At the 2025 GPU Technology Conference (GTC) in San Jose, California, NVIDIA CEO Jensen Huang revealed the company’s latest AI chip architectures, reinforcing its dominant role in AI infrastructure.

The Blackwell Ultra GB300, set for release in late 2025, and the Vera Rubin architecture, expected in 2026, headline NVIDIA’s push toward faster AI model training and inference.

These announcements come amid NVIDIA’s shift to an annual chip release cycle, a change from its previous biennial update strategy.

Huang confirmed that NVIDIA’s AI computing roadmap extends through 2028, with Rubin Ultra in 2027 and the Feynman architecture in 2028.

While Blackwell Ultra focuses on optimizing inference speeds, Vera Rubin will introduce NVIDIA’s first custom CPU and a new GPU architecture, built to handle more complex AI workloads.

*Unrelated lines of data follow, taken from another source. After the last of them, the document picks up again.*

Reductive citrate cycle (Arnon-Buchanan cycle) (module M00173, partly present)
(1) Acetyl-CoA <=> Pyruvate. 2 Reduced ferredoxin + Acetyl-CoA + CO2 + 2 H+ <=> 2 Oxidized ferredoxin + Pyruvate + CoA (R01196, EC 1.2.7.11). Catalysed by 2-oxoglutarate/2-oxoacid ferredoxin oxidoreductase subunit alpha: ABZO31_19360; 2-oxoglutarate/2-oxoacid ferredoxin oxidoreductase subunit beta: ABZO31_19355.
(2) Pyruvate <=> Phosphoenolpyruvate. ATP + Pyruvate + Orthophosphate <=> AMP + Phosphoenolpyruvate + Diphosphate (R00206, EC 2.7.9.1). Catalysed by pyruvate, orthophosphate dikinase: ppdK (ABZO31_10220).
(3) Phosphoenolpyruvate <=> Oxaloacetate. Reaction R00345 (ppc), as in step 1 of module M00168.
(4) Oxaloacetate <=> (S)-Malate. Reaction R00342 (ABZO31_20365), as in step 2 of module M00168.
(5) (S)-Malate <=> Fumarate. (S)-Malate <=> Fumarate + H2O (R01082, EC 4.2.1.2). Catalysed by fumarate hydratase, class I: ABZO31_21620; fumarate hydratase, class II: ABZO31_21605.
(6) Fumarate <=> Succinate. Quinone + Succinate <=> Hydroquinone + Fumarate (R02164, EC 1.3.5.1). Catalysed by succinate dehydrogenase flavoprotein subunit: sdhA (ABZO31_20525), ABZO31_21825, ABZO31_30150; succinate dehydrogenase iron-sulfur subunit: ABZO31_20520, ABZO31_21820, ABZO31_30155; succinate dehydrogenase cytochrome b subunit: sdhC (ABZO31_20535), ABZO31_30145; succinate dehydrogenase membrane anchor subunit: ABZO31_20530.
(7) Succinate <=> Succinyl-CoA. ATP + Succinate + CoA <=> ADP + Orthophosphate + Succinyl-CoA (R00405, EC 6.2.1.5). Catalysed by succinyl-CoA synthetase alpha subunit: sucD (ABZO31_20300); succinyl-CoA synthetase beta subunit: sucC (ABZO31_20295).
(8) Succinyl-CoA <=> 2-Oxoglutarate. 2 Reduced ferredoxin + Succinyl-CoA + CO2 + 2 H+ <=> 2 Oxidized ferredoxin + 2-Oxoglutarate + CoA (R01197, EC 1.2.7.11, 1.2.7.3). Catalysed by 2-oxoglutarate/2-oxoacid ferredoxin oxidoreductase subunit alpha: ABZO31_19360; 2-oxoglutarate/2-oxoacid ferredoxin oxidoreductase subunit beta: ABZO31_19355.
(9) 2-Oxoglutarate <=> Isocitrate. Isocitrate + NADP+ <=> 2-Oxoglutarate + CO2 + NADPH + H+ (R00267, EC 1.1.1.42). Catalysed by isocitrate dehydrogenase: ABZO31_02635.
(10) Isocitrate <=> cis-Aconitate. Isocitrate <=> cis-Aconitate + H2O (R01900, EC 4.2.1.3). Catalysed by aconitate hydratase A / 2-methylisocitrate dehydratase: acnA (ABZO31_25855).
(11) cis-Aconitate <=> Citrate. Citrate <=> cis-Aconitate + H2O (R01325, EC 4.2.1.3). Catalysed by aconitate hydratase A / 2-methylisocitrate dehydratase: acnA.
(12) Citrate <=> (3S)-Citryl-CoA. Reaction R01322. No gene of this genome is placed on this step.
(13) (3S)-Citryl-CoA <=> Oxaloacetate + Acetyl-CoA. Reaction R00354. No gene of this genome is placed on this step.

Reductive pentose phosphate cycle (Calvin cycle) (module M00165, partly present)
(1) CO2 + D-Ribulose 1,5-bisphosphate <=> 3-Phospho-D-glycerate. Reaction R00024. No gene of this genome is placed on this step.
(2) 3-Phospho-D-glycerate <=> 3-Phospho-D-glyceroyl phosphate. ATP + 3-Phospho-D-glycerate <=> ADP + 3-Phospho-D-glyceroyl phosphate (R01512, EC 2.7.2.3). Catalysed by phosphoglycerate kinase: ABZO31_07275.
(3) 3-Phospho-D-glyceroyl phosphate <=> D-Glyceraldehyde 3-phosphate. D-Glyceraldehyde 3-phosphate + Orthophosphate + NAD+ <=> 3-Phospho-D-glyceroyl phosphate + NADH + H+ (R01061, EC 1.2.1.12). Catalysed by glyceraldehyde 3-phosphate dehydrogenase (phosphorylating): ABZO31_02655, gap (ABZO31_07280).
(4) D-Glyceraldehyde 3-phosphate <=> Glycerone phosphate (R01015, EC 5.3.1.1). Catalysed by triosephosphate isomerase (TIM): tpiA (ABZO31_07270).
(5) D-Glyceraldehyde 3-phosphate + Glycerone phosphate <=> D-Fructose 1,6-bisphosphate. D-Fructose 1,6-bisphosphate <=> Glycerone phosphate + D-Glyceraldehyde 3-phosphate (R01068, EC 4.1.2.13). Catalysed by fructose-bisphosphate aldolase, class II: ABZO31_15030, fbaA (ABZO31_17835).
(6) D-Fructose 1,6-bisphosphate <=> D-Fructose 6-phosphate. D-Fructose 1,6-bisphosphate + H2O <=> D-Fructose 6-phosphate + Orthophosphate (R00762, EC 3.1.3.11). Catalysed by fructose-1,6-bisphosphatase II: glpX (ABZO31_21635).
(7) D-Fructose 6-phosphate + D-Glyceraldehyde 3-phosphate <=> D-Erythrose 4-phosphate + D-Xylulose 5-phosphate. Reaction R01067 (tkt, ABZO31_28710), as in step 8 of module M00004.
(8) D-Erythrose 4-phosphate + Glycerone phosphate <=> Sedoheptulose 1,7-bisphosphate. Sedoheptulose 1,7-bisphosphate <=> Glycerone phosphate + D-Erythrose 4-phosphate (R01829, EC 4.1.2.13). Catalysed by fructose-bisphosphate aldolase, class II: ABZO31_15030, fbaA.
(9) From the product of step 7: D-Erythrose 4-phosphate + D-Fructose 6-phosphate <=> Sedoheptulose 7-phosphate + D-Glyceraldehyde 3-phosphate. Reaction R08575 (tal), as in step 7 of module M00004.
(10) From the product of step 8: Sedoheptulose 1,7-bisphosphate <=> Sedoheptulose 7-phosphate. Reaction R01845. No gene of this genome is placed on this step.
(11) Sedoheptulose 7-phosphate + D-Glyceraldehyde 3-phosphate <=> D-Ribose 5-phosphate + D-Xylulose 5-phosphate. Reaction R01641 (tkt, ABZO31_28710), as in step 6 of module M00004.
(12) D-Ribose 5-phosphate <=> D-Ribulose 5-phosphate. Reaction R01056 (ABZO31_10860), as in step 5 of module M00004.
(13) From the product of step 11: D-Xylulose 5-phosphate <=> D-Ribulose 5-phosphate. Reaction R01529 (rpe), as in step 4 of module M00004.
(14) D-Ribulose 5-phosphate <=> D-Ribulose 1,5-bisphosphate. Reaction R01523. No gene of this genome is placed on this step.

Lysine degradation, bacteria, L-lysine => glutarate => succinate/acetyl-CoA (module M00957, partly present)
(1) L-Lysine <=> 5-Aminopentanamide. L-Lysine + Oxygen <=> 5-Aminopentanamide + CO2 + H2O (R00449, EC 1.13.12.2). Catalysed by lysine 2-monooxygenase: ABZO31_04800.
(2) 5-Aminopentanamide <=> 5-Aminopentanoate. 5-Aminopentanamide + H2O <=> 5-Aminopentanoate + Ammonia (R02273, EC 3.5.1.30). Catalysed by 5-aminopentanamidase: ABZO31_04805.
(3) 5-Aminopentanoate <=> 5-Oxopentanoate. 5-Aminopentanoate + 2-Oxoglutarate <=> 5-Oxopentanoate + L-Glutamate (R02274, EC 2.6.1.48). Catalysed by 4-aminobutyrate aminotransferase / (S)-3-amino-2-methylpropionate transaminase / 5-aminovalerate transaminase: gabT (ABZO31_24555).
(4) 5-Oxopentanoate <=> Glutarate. 5-Oxopentanoate + NAD+ + H2O <=> Glutarate + NADH + H+ (R02401, EC 1.2.1.20). Catalysed by succinate-semialdehyde dehydrogenase / glutarate-semialdehyde dehydrogenase: ABZO31_01785, ABZO31_20160, ABZO31_31280.
(5) Glutarate + 2-Oxoglutarate <=> (S)-2-Hydroxyglutarate + Succinate. Reaction R12216. No gene of this genome is placed on this step.
(6) (S)-2-Hydroxyglutarate <=> 2-Oxoglutarate. (S)-2-Hydroxyglutarate + Quinone <=> 2-Oxoglutarate + Hydroquinone (R12217, EC 1.1.5.13). Catalysed by (S)-2-hydroxyglutarate dehydrogenase: lhgO (ABZO31_15685).
(7) From the product of step 4: Glutarate <=> Glutaryl-CoA. Reaction R13035. No gene of this genome is placed on this step.
(8) Glutaryl-CoA <=> Crotonoyl-CoA. Glutaryl-CoA + Electron-transferring flavoprotein <=> Crotonoyl-CoA + Reduced electron-transferring flavoprotein + CO2 (R02488, EC 1.3.8.6). Catalysed by glutaryl-CoA dehydrogenase: ABZO31_02080, ABZO31_06340.
(9) Crotonoyl-CoA <=> (S)-3-Hydroxybutanoyl-CoA. (S)-3-Hydroxybutanoyl-CoA <=> Crotonoyl-CoA + H2O (R03026, EC 4.2.1.17). Catalysed by enoyl-CoA hydratase: ABZO31_23495; 3-hydroxyacyl-CoA dehydrogenase / enoyl-CoA hydratase / 3-hydroxybutyryl-CoA epimerase: ABZO31_27855.
(10) (S)-3-Hydroxybutanoyl-CoA <=> Acetoacetyl-CoA. (S)-3-Hydroxybutanoyl-CoA + NAD+ <=> Acetoacetyl-CoA + NADH + H+ (R01975, EC 1.1.1.35). Catalysed by 3-hydroxyacyl-CoA dehydrogenase / enoyl-CoA hydratase / 3-hydroxybutyryl-CoA epimerase: ABZO31_27855.
(11) Acetoacetyl-CoA <=> Acetyl-CoA. 2 Acetyl-CoA <=> CoA + Acetoacetyl-CoA (R00238, EC 2.3.1.16, 2.3.1.9). Catalysed by acetyl-CoA C-acetyltransferase: ABZO31_01585, ABZO31_13025, ABZO31_19095, ABZO31_23195, ABZO31_27850; acetyl-CoA acyltransferase: ABZO31_04110, ABZO31_07755, ABZO31_09325, ABZO31_09515, ABZO31_25950.
130. (No2) (HMR_1065No2)
   1.5288e-07 prot_Q99714 [extracellular] + pmet_HMR_1065 [cytosol] → 9,10-epoxy-(6Z,12Z)-octadecadienoic acid [cytosol] + acetyl-CoA [cytosol] + AMP [cytosol] + H2O2 [cytosol] + NADH [cytosol] + PPi [cytosol]
   Genes: HSD17B10

131. (No3) (HMR_1065No3)
   2.3837e-06 prot_P40939 [extracellular] + pmet_HMR_1065 [cytosol] → 9,10-epoxy-(6Z,12Z)-octadecadienoic acid [cytosol] + acetyl-CoA [cytosol] + AMP [cytosol] + H2O2 [cytosol] + NADH [cytosol] + PPi [cytosol]
   Genes: HADHA

132. (No4) (HMR_1065No4)
   12.8601 prot_O15254 [extracellular] + pmet_HMR_1065 [cytosol] → 9,10-epoxy-(6Z,12Z)-octadecadienoic acid [cytosol] + acetyl-CoA [cytosol] + AMP [cytosol] + H2O2 [cytosol] + NADH [cytosol] + PPi [cytosol]
   Genes: ACOX3

133. (No5) (HMR_1065No5)
   8.4175e-07 prot_O00154 [extracellular] + pmet_HMR_1065 [cytosol] → 9,10-epoxy-(6Z,12Z)-octadecadienoic acid [cytosol] + acetyl-CoA [cytosol] + AMP [cytosol] + H2O2 [cytosol] + NADH [cytosol] + PPi [cytosol]
   Genes: ACOT7

134. (No6) (HMR_1065No6)
   pmet_HMR_1065 [cytosol] + 1.5964e-07 prot_O14734 [extracellular] → 9,10-epoxy-(6Z,12Z)-octadecadienoic acid [cytosol] + acetyl-CoA [cytosol] + AMP [cytosol] + H2O2 [cytosol] + NADH [cytosol] + PPi [cytosol]
   Genes: ACOT8

135. (No7) (HMR_1065No7)
   8.4175e-07 prot_P49753 [extracellular] + pmet_HMR_1065 [cytosol] → 9,10-epoxy-(6Z,12Z)-octadecadienoic acid [cytosol] + acetyl-CoA [cytosol] + AMP [cytosol] + H2O2 [cytosol] + NADH [cytosol] + PPi [cytosol]
   Genes: ACOT2

136. (No8) (HMR_1065No8)
   4.9017e-08 prot_P30084 [extracellular] + pmet_HMR_1065 [cytosol] → 9,10-epoxy-(6Z,12Z)-octadecadienoic acid [cytosol] + acetyl-CoA [cytosol] + AMP [cytosol] + H2O2 [cytosol] + NADH [cytosol] + PPi [cytosol]
   Genes: ECHS1

137. (No9) (HMR_1065No9)
   pmet_HMR_1065 [cytosol] + 4.6296e-05 prot_Q6PCB7 [extracellular] → 9,10-epoxy-(6Z,12Z)-octadecadienoic acid [cytosol] + acetyl-CoA [cytosol] + AMP [cytosol] + H2O2 [cytosol] + NADH [cytosol] + PPi [cytosol]
   Genes: SLC27A1

138. (No10) (HMR_1065No10)
   1.4172e-06 prot_P51659 [extracellular] + pmet_HMR_1065 [cytosol] → 9,10-epoxy-(6Z,12Z)-octadecadienoic acid [cytosol] + acetyl-CoA [cytosol] + AMP [cytosol] + H2O2 [cytosol] + NADH [cytosol] + PPi [cytosol]
   Genes: HSD17B4

139. (No11) (HMR_1065No11)
   1.8769e-05 prot_P55084 [extracellular] + pmet_HMR_1065 [cytosol] → 9,10-epoxy-(6Z,12Z)-octadecadienoic acid [cytosol] + acetyl-CoA [cytosol] + AMP [cytosol] + H2O2 [cytosol] + NADH [cytosol] + PPi [cytosol]
   Genes: HADHB

140. (No12) (HMR_1065No12)
   1.5288e-07 prot_Q16836 [extracellular] + pmet_HMR_1065 [cytosol] → 9,10-epoxy-(6Z,12Z)-octadecadienoic acid [cytosol] + acetyl-CoA [cytosol] + AMP [cytosol] + H2O2 [cytosol] + NADH [cytosol] + PPi [cytosol]
   Genes: HADH

141. (No13) (HMR_1065No13)
   pmet_HMR_1065 [cytosol] + 4.6296e-05 prot_Q5K4L6 [extracellular] → 9,10-epoxy-(6Z,12Z)-octadecadienoic acid [cytosol] + acetyl-CoA [cytosol] + AMP [cytosol] + H2O2 [cytosol] + NADH [cytosol] + PPi [cytosol]
   Genes: SLC27A3

142. (No14) (HMR_1065No14)
   pmet_HMR_1065 [cytosol] + 4.6296e-05 prot_Q4L235 [extracellular] → 9,10-epoxy-(6Z,12Z)-octadecadienoic acid [cytosol] + acetyl-CoA [cytosol] + AMP [cytosol] + H2O2 [cytosol] + NADH [cytosol] + PPi [cytosol]
   Genes: AASDH

143. (No15) (HMR_1065No15)
   12.8601 prot_Q15067 [extracellular] + pmet_HMR_1065 [cytosol] → 9,10-epoxy-(6Z,12Z)-octadecadienoic acid [cytosol] + acetyl-CoA [cytosol] + AMP [cytosol] + H2O2 [cytosol] + NADH [cytosol] + PPi [cytosol]
   Genes: ACOX1

144. (No16) (HMR_1065No16)
   pmet_HMR_1065 [cytosol] + 4.6296e-05 prot_Q96CM8 [extracellular] → 9,10-epoxy-(6Z,12Z)-octadecadienoic acid [cytosol] + acetyl-CoA [cytosol] + AMP [cytosol] + H2O2 [cytosol] + NADH [cytosol] + PPi [cytosol]
   Genes: ACSF2

145. (No17) (HMR_1065No17)
   pmet_HMR_1065 [cytosol] + 4.6296e-05 prot_Q6P1M0 [extracellular] → 9,10-epoxy-(6Z,12Z)-octadecadienoic acid [cytosol] + acetyl-CoA [cytosol] + AMP [cytosol] + H2O2 [cytosol] + NADH [cytosol] + PPi [cytosol]
   Genes: SLC27A4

Blackwell Ultra GB300: Incremental Improvements or a Game-Changer?

The Blackwell Ultra GB300 represents an iteration on the existing Blackwell GPUs, rather than an entirely new architecture.

Despite this, it brings several crucial upgrades that enhance AI inference performance, including:

  • 20 petaflops of AI compute power, keeping pace with the existing Blackwell GPUs but optimizing efficiency.
  • 288GB of HBM3e memory, a notable upgrade from the 192GB in Blackwell, allowing larger AI models to be processed in real-time.
  • A redesigned NVL72 rack, engineered to process tokens significantly faster, with NVIDIA claiming a 10x increase in token throughput compared to its 2022 Hopper GPUs.

This focus on higher token processing speeds is key to large-scale AI applications, particularly for cloud providers like Amazon, Google, and Microsoft, who are under pressure to deliver faster and more responsive AI services.

What Does This Mean for AI Workloads?

The major value proposition of Blackwell Ultra lies in its efficiency improvements rather than a radical jump in raw processing power.

NVIDIA claims that by reducing power consumption per AI operation, cloud providers can increase monetization—offering faster AI inference at premium rates.

Huang stated, “With Blackwell Ultra, cloud providers can now generate up to 50 times more revenue per chip compared to the Hopper generation.”

This economic angle is critical—companies investing billions into NVIDIA-powered AI infrastructure need assurances that their spending translates into profitable AI services.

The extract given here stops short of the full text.